Summer Squash Ribbons with Oregano, Basil, and Lemon



Another one of Tessa's delicious salads! Wait to add the dressing right before serving, otherwise, the salad gets watery. A great way to use up the zucchini/squash in your garden. Notice I said YOUR garden. We used to have a garden...now we have a batting cage. Yes, we have our priorities straight.
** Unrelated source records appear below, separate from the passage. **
Transcription factor: ZNF280B (zinc finger protein 280B)
Species: Homo sapiens
Database: ChEA3 tissue library, all tissues
Content: genes co-expressed with the factor in samples of this tissue

Co-expressed genes (300):
RGS9, LSM12, CCNE2, TMEM33, RHOXF2B, BAG4, CNOT9, THAP5, SYT14, FAM76A, RPL7AP28, TRA2A, MARVELD2, MORF4L1, TOM1L1, TSPYL1, SLC25A24P2, PTEN, SAR1A, MIX23, MEIOC, BROX, RP11-628J14.1, PAFAH1B2, PCDHB1,
MRPL50, TMEM41B, FBXO33, FLVCR1, MYO3B, RRP15, ZNG1E, NUDT19, PDGFA, LRRC37A, SLC29A4, TOR1AIP2, SET, GBP1P1, MTHFD2P1, ANKRD10, RP11-93O17.2, SLX4IP, RRP8, STXBP5, SEC22B, TRIM59, BCL10, CHP1, RHD,
C6orf62, POGLUT1, SRSF6, CSNK2A2, RIC3, RHOXF2, SKIL, TMED6, RP11-515E23.1, C1orf174, PDZD7, MIXL1, ZNF483, EIF4E, SYCP3, KLF17, CTD-2266L18.1, CCNC, TCF23, KDF1, CGRRF1, CARMIL1, CDKL1, POLR1C, PRXL2C,
SLC30A7, TTC39C, RO60, TLK1, TIAL1, RBBP5, RP11-324H7.1, SPAG16, CTC-543D15.1, STRN3, PCNX2, RP11-154D6.2, DNMT3A, FNIP1, TBL1XR1, PALS2, NKX2-2, RAD52, RSKR, GPLD1, ESCO2, NR6A1, SCG5, AC000367.1, FXYD2,
THUMPD1, PPP1CB, CCDC150, PPM1N, PDE11A, SPATA17, TMEM209, INS, IAH1, HMGN1P14, KIAA1210, SLC60A2P1, SPATA4, ZNF570, ZDHHC2, METTL16, SLC25A24P1, ZNF347, CBR4, CSNK1A1, MIER1, ETNK1, STK31, ZNF66, ADNP,
ZNF563, CNOT2, EYA3, HAUS8, PCDHB11, SHISAL2B, C10orf95, LYPD4, OPRD1, CPEB1, ZNF578, RP11-24B13.2, PCSK2, TMTC3, ZNF688, SPCS1, PARD6B, ZNF568, RP11-503N18.5, TMED4, NAA20, SPMIP5, STPG1, GTSF1, TSLIG1,
CCT6P2, GSTO2, DCLRE1C, SENP5, PSMB5, PTS, AC144530.1, MRPL42, ZBTB8B, ZNF286B, EIF2S3, MARCKSL1P2, RP11-617J18.1, DCUN1D4, PDE6A, SAR1B, RGPD5, RSRC1, RP11-460G11.2, VSIG10, ALG14, ZNF215, DCP1A, ZNF100, DCUN1D3,
TMEM239, CHST5, AEBP2, TMPRSS12, SUZ12P1, ICA1, RIN2, CNR2, ZNF286A, PTBP2, TPRXL, NUP43, TMX1, RP5-928E24.4, ZNF702P, CAPZA1, CCDC89, R3HDM2, SCG3, TFAP4, U2AF1L4, SAMD12, EFCAB3, PGBD4, CTD-2521M24.4,
ZNF557, XPNPEP3, ANP32E, FAM217A, SLC36A2, B3GNT7, GJD2, VLDLR, RP11-307A17.2, STON2, NOG, Z97634.3, ZNF835, CCDC27, C1orf56, DZANK1, LRRC37A9P, AFMID, PHKG1, LCLAT1, DAAM1, RC3H1, ZFP92, NCMAP, PAK1IP1,
CFAP97D1, ERO1B, SRP19, RPS2P45, SHOX, PIAS2, ABC7-42418200C9.1, ATP1A4, CACNA1D, UBTFL11, LIN7C, BTF3L4, MAPK1IP1L, CXADR, RP11-123C21.2, PFKFB2, DYNC2LI1, PPP2R5C, TOMM5, HTATSF1P1, ELL2, MTPAP, GGPS1, SCGN, GPATCH2,
RP11-484L7.1, MOGAT3, GDAP2, RP1-34L19.1, AC083899.1, PRDX3, AC016712.1, SDHAF3, ACSM3, USHBP1, LMO1, BARD1, CFAP92, NANOG, ZNF19, LLNLF-187D8.1, GYPE, CEACAM22P, GCNT4, SIX3, AC156455.2, FBXO48, CRPPA, TOPAZ1, RP11-111M22.2,
TBPL1, TRMT5, FAM9C, CACNA1A, ZNF397, EFR3B, PPIE, MRPS23, AP006285.1, AP006285.2, RP4-635E18.9, RP11-358L22.2, RP5-1000K24.2, DMRTB1, DPP6, ZC2HC1C, SKA1, SAG, RP11-350G24.2, TMEM68, COPS8, CBX6, SBNO1, MRPS17, FAM204A
Disease: hyperpigmentation with or without hypopigmentation, familial progressive
Species: Homo sapiens
Database: GenCC gene-disease validity submissions
Identifier: MONDO:0007771

Genes (1):
- KITLG (KIT ligand): moderate (autosomal dominant, Ambry Genetics)
Organism: Homo sapiens
Source: Enrichr library Rummagene transcription factors
Set type: gene sets mined from supplementary tables of open-access papers
Resource: https://rummagene.com/

Genes (42):
MT2A, IGF2R, ACSM3, TAS2R46, SRRM2, DGKD, TAS2R33, TAS2R20, CAD, ABRAXAS2, NAV1, TAS2R50, SLTM, ZSWIM8, ZNHIT3, ARL4D, TMED6, CCL25, TAS2R31, KIF11, PRDX4, JRKL, DMTN, FAM13C, ZDHHC20,
HOXB5, PAWR, TAS2R30, ROCK1, DHRS7, MT1X, PIGM, TAS2R36, UCKL1, ADAMTSL1, S100A16, ECM1, TAS2R19, TAS2R45, NHSL3, MYO1C, TAS2R43

Gene list: PMC3720655-pone.0069473.s007.pdf-10-E2F5 E2F5
Study: PMC3720655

Summer Squash Ribbons with Basil, Lemon and Oregano
printable recipe

3 small zucchini (about 1 pound)
3 small yellow squash (about 1 pound)
1 tablespoon extra virgin olive oil
1/4 teaspoon grated lemon rind
1 tablespoon fresh lemon juice
1/2 teaspoon salt
1/8 teaspoon freshly ground black pepper
1 garlic clove, minced
1/3 cup thinly sliced fresh basil
1 tablespoon chopped fresh oregano
1/4 cup (1 ounce) shaved fresh Parmesan cheese

1. Shave zucchini and yellow squash into ribbons using a vegetable peeler, stopping at the seeds; place ribbons in a large bowl. Discard seed cores.
2. Combine oil, rind, juice, salt, pepper, and garlic in a small bowl; stir with a whisk. Drizzle oil mixture over vegetable ribbons; sprinkle with basil and oregano. Toss gently. Sprinkle with cheese. Serve immediately.